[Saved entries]
_____

AGORA2 Escherichia coli P0299917 9: Transport, periplasmatic (part 4 of 6)
Organism: Escherichia coli P0299917 9
1143 reactions.

reaction | equation | compartment | EC | gene rule | PMID
Glycyl-L-asparagine transport via ABC system, periplasmatic | ATP [cytosol] + Glycyl-L-asparagine [periplasm] + H2O [cytosol] → ADP [cytosol] + Glycyl-L-asparagine [cytosol] + H+ [cytosol] + phosphate [cytosol] | several | - | - | -
Glycyl-L-aspartate diffusion extracellular to periplasm | Glycyl-L-aspartate [extracellular space] ⇌ Glycyl-L-aspartate [periplasm] | several | - | - | -
Glycyl-L-aspartate transport via ABC system, periplasmatic | ATP [cytosol] + Glycyl-L-aspartate [periplasm] + H2O [cytosol] → ADP [cytosol] + Glycyl-L-aspartate [cytosol] + H+ [cytosol] + phosphate [cytosol] | several | - | - | -
glycine betaine diffusion extracellular to periplasm | glycine betaine [extracellular space] ⇌ glycine betaine [periplasm] | several | - | - | -
Glycine betaine transport via ABC system, periplasmatic | ATP [cytosol] + glycine betaine [periplasm] + H2O [cytosol] → ADP [cytosol] + glycine betaine [cytosol] + H+ [cytosol] + phosphate [cytosol] | several | - | - | -
Glycine betaine transport via proton symport, reversible, periplasmatic | glycine betaine [periplasm] + H+ [periplasm] ⇌ glycine betaine [cytosol] + H+ [cytosol] | several | - | - | -
Glycerol 3-phosphate diffusion extracellular to periplasm | Glycerol 3-phosphate [extracellular space] ⇌ Glycerol 3-phosphate [periplasm] | several | - | - | -
sn-Glycerol 3-phosphate transport via ABC system, periplasmatic | ATP [cytosol] + Glycerol 3-phosphate [periplasm] + H2O [cytosol] → ADP [cytosol] + Glycerol 3-phosphate [cytosol] + H+ [cytosol] + phosphate [cytosol] | several | 3.6.3.20 | - | -
glycerol-3-phosphate transport in via proton symport irreversible, periplasmatic | Glycerol 3-phosphate [periplasm] + H+ [periplasm] → Glycerol 3-phosphate [cytosol] + H+ [cytosol] | several | - | - | -
glycolate diffusion extracellular to periplasm | glycolate [extracellular space] ⇌ glycolate [periplasm] | several | - | - | -
glycolate transport via proton symport, reversible, periplasmatic | glycolate [periplasm] + H+ [periplasm] ⇌ glycolate [cytosol] + H+ [cytosol] | several | - | - | -
Gly-Cys diffusion extracellular to periplasm | Gly-Cys [extracellular space] ⇌ Gly-Cys [periplasm] | several | - | - | -
Gly-Cys ABC transporter, periplasmatic | ATP [cytosol] + Gly-Cys [periplasm] + H2O [cytosol] → ADP [cytosol] + Gly-Cys [cytosol] + H+ [cytosol] + phosphate [cytosol] | several | - | - | -
Glycerol diffusion extracellular to periplasm | Glycerol [extracellular space] ⇌ Glycerol [periplasm] | several | - | - | -
Glycerol Transport via Channel, periplasmatic | Glycerol [cytosol] ⇌ Glycerol [periplasm] | several | - | - | -
Glycyl-L-glutamine diffusion extracellular to periplasm | Glycyl-L-glutamine [extracellular space] ⇌ Glycyl-L-glutamine [periplasm] | several | - | - | -
Glycyl-L-glutamine transport via ABC system, periplasmatic | ATP [cytosol] + Glycyl-L-glutamine [periplasm] + H2O [cytosol] → ADP [cytosol] + Glycyl-L-glutamine [cytosol] + H+ [cytosol] + phosphate [cytosol] | several | - | - | -
Glycyl-L-glutamate diffusion extracellular to periplasm | Glycyl-L-glutamate [extracellular space] ⇌ Glycyl-L-glutamate [periplasm] | several | - | - | -
Glycyl-L-glutamate transport via ABC system, periplasmatic | ATP [cytosol] + Glycyl-L-glutamate [periplasm] + H2O [cytosol] → ADP [cytosol] + Glycyl-L-glutamate [cytosol] + H+ [cytosol] + phosphate [cytosol] | several | - | - | -
Glycylleucine diffusion extracellular to periplasm | Glycylleucine [extracellular space] ⇌ Glycylleucine [periplasm] | several | - | - | -
Transport of Glycylleucine by the Apical Pept1 Amino Acid Transporters, periplasmatic | Glycylleucine [periplasm] + H+ [periplasm] → Glycylleucine [cytosol] + H+ [cytosol] | several | - | - | -
Glycyl-L-methionine diffusion extracellular to periplasm | Glycyl-L-methionine [extracellular space] ⇌ Glycyl-L-methionine [periplasm] | several | - | - | -
Glycyl-L-methionine transport via ABC system, periplasmatic | ATP [cytosol] + Glycyl-L-methionine [periplasm] + H2O [cytosol] → ADP [cytosol] + Glycyl-L-methionine [cytosol] + H+ [cytosol] + phosphate [cytosol] | several | - | - | -
Glycylphenylalanine diffusion extracellular to periplasm | Glycylphenylalanine [extracellular space] ⇌ Glycylphenylalanine [periplasm] | several | - | - | -
Glycyl-L-phenylalanine transport via ABC system, periplasmatic | ATP [cytosol] + Glycylphenylalanine [periplasm] + H2O [cytosol] → ADP [cytosol] + Glycylphenylalanine [cytosol] + H+ [cytosol] + phosphate [cytosol] | several | - | - | -
Glycylproline diffusion extracellular to periplasm | Glycylproline [extracellular space] ⇌ Glycylproline [periplasm] | several | - | - | -
Glycyl-L-proline transport via ABC system, periplasmatic | ATP [cytosol] + Glycylproline [periplasm] + H2O [cytosol] → ADP [cytosol] + Glycylproline [cytosol] + H+ [cytosol] + phosphate [cytosol] | several | - | - | -
Glycyl-L-tyrosine diffusion extracellular to periplasm | Glycyl-L-tyrosine [extracellular space] ⇌ Glycyl-L-tyrosine [periplasm] | several | - | - | -
Glycyl-L-tyrosine transport via ABC system, periplasmatic | ATP [cytosol] + Glycyl-L-tyrosine [periplasm] + H2O [cytosol] → ADP [cytosol] + Glycyl-L-tyrosine [cytosol] + H+ [cytosol] + phosphate [cytosol] | several | - | - | -
Glycine diffusion extracellular to periplasm | Glycine [extracellular space] ⇌ Glycine [periplasm] | several | - | - | -
Glycine Reversible Transport via Proton Symport, periplasmatic | Glycine [periplasm] + H+ [periplasm] ⇌ Glycine [cytosol] + H+ [cytosol] | several | - | - | -
Gemfibrozil 1-O-Beta-Glucuronide diffusion extracellular to periplasm | Gemfibrozil 1-O-Beta-Glucuronide [extracellular space] ⇌ Gemfibrozil 1-O-Beta-Glucuronide [periplasm] | several | - | - | -
Glucuronate transport in via proton symport Gemfibrozil 1-O-Beta-Glucuronide, periplasmatic | Gemfibrozil 1-O-Beta-Glucuronide [periplasm] + H+ [periplasm] → Gemfibrozil 1-O-Beta-Glucuronide [cytosol] + H+ [cytosol] | several | - | - | -
M3 Glucuronide diffusion extracellular to periplasm | M3 Glucuronide [extracellular space] ⇌ M3 Glucuronide [periplasm] | several | - | - | -
Glucuronate transport in via proton symport M3 Glucuronide, periplasmatic | M3 Glucuronide [periplasm] + H+ [periplasm] → M3 Glucuronide [cytosol] + H+ [cytosol] | several | - | - | -
beta-glucuronidase reaction product export Gemfibrozil M3 (Benzoic Acid Metabolite), periplasmatic | Gemfibrozil M3 (Benzoic Acid Metabolite) [cytosol] → Gemfibrozil M3 (Benzoic Acid Metabolite) [periplasm] | several | - | - | -
Gemfibrozil M3 (Benzoic Acid Metabolite) diffusion extracellular to periplasm | Gemfibrozil M3 (Benzoic Acid Metabolite) [extracellular space] ⇌ Gemfibrozil M3 (Benzoic Acid Metabolite) [periplasm] | several | - | - | -
M2 Glucuronide diffusion extracellular to periplasm | M2 Glucuronide [extracellular space] ⇌ M2 Glucuronide [periplasm] | several | - | - | -
Glucuronate transport in via proton symport M2 Glucuronide, periplasmatic | M2 Glucuronide [periplasm] + H+ [periplasm] → M2 Glucuronide [cytosol] + H+ [cytosol] | several | - | - | -
beta-glucuronidase reaction product export Gemfibrozil M2 (Benzyl Alcohol Metabolite), periplasmatic | Gemfibrozil M2 (Benzyl Alcohol Metabolite) [cytosol] → Gemfibrozil M2 (Benzyl Alcohol Metabolite) [periplasm] | several | - | - | -
Gemfibrozil M2 (Benzyl Alcohol Metabolite) diffusion extracellular to periplasm | Gemfibrozil M2 (Benzyl Alcohol Metabolite) [extracellular space] ⇌ Gemfibrozil M2 (Benzyl Alcohol Metabolite) [periplasm] | several | - | - | -
M1 Glucuronide diffusion extracellular to periplasm | M1 Glucuronide [extracellular space] ⇌ M1 Glucuronide [periplasm] | several | - | - | -
Glucuronate transport in via proton symport M1 Glucuronide, periplasmatic | M1 Glucuronide [periplasm] + H+ [periplasm] → M1 Glucuronide [cytosol] + H+ [cytosol] | several | - | - | -
beta-glucuronidase reaction product export Gemfibrozil M1 (4-Ring Hydroxylated Metabolite), periplasmatic | Gemfibrozil M1 (4-Ring Hydroxylated Metabolite) [cytosol] → Gemfibrozil M1 (4-Ring Hydroxylated Metabolite) [periplasm] | several | - | - | -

_____

• _PROMPT_:
Where a line of the data contains "betaine", copy that line.

• _WRITTEN ANSWER_:
glycine betaine diffusion extracellular to periplasm | glycine betaine [extracellular space] ⇌ glycine betaine [periplasm] | several | - | - | -
Glycine betaine transport via ABC system, periplasmatic | ATP [cytosol] + glycine betaine [periplasm] + H2O [cytosol] → ADP [cytosol] + glycine betaine [cytosol] + H+ [cytosol] + phosphate [cytosol] | several | - | - | -
Glycine betaine transport via proton symport, reversible, periplasmatic | glycine betaine [periplasm] + H+ [periplasm] ⇌ glycine betaine [cytosol] + H+ [cytosol] | several | - | - | -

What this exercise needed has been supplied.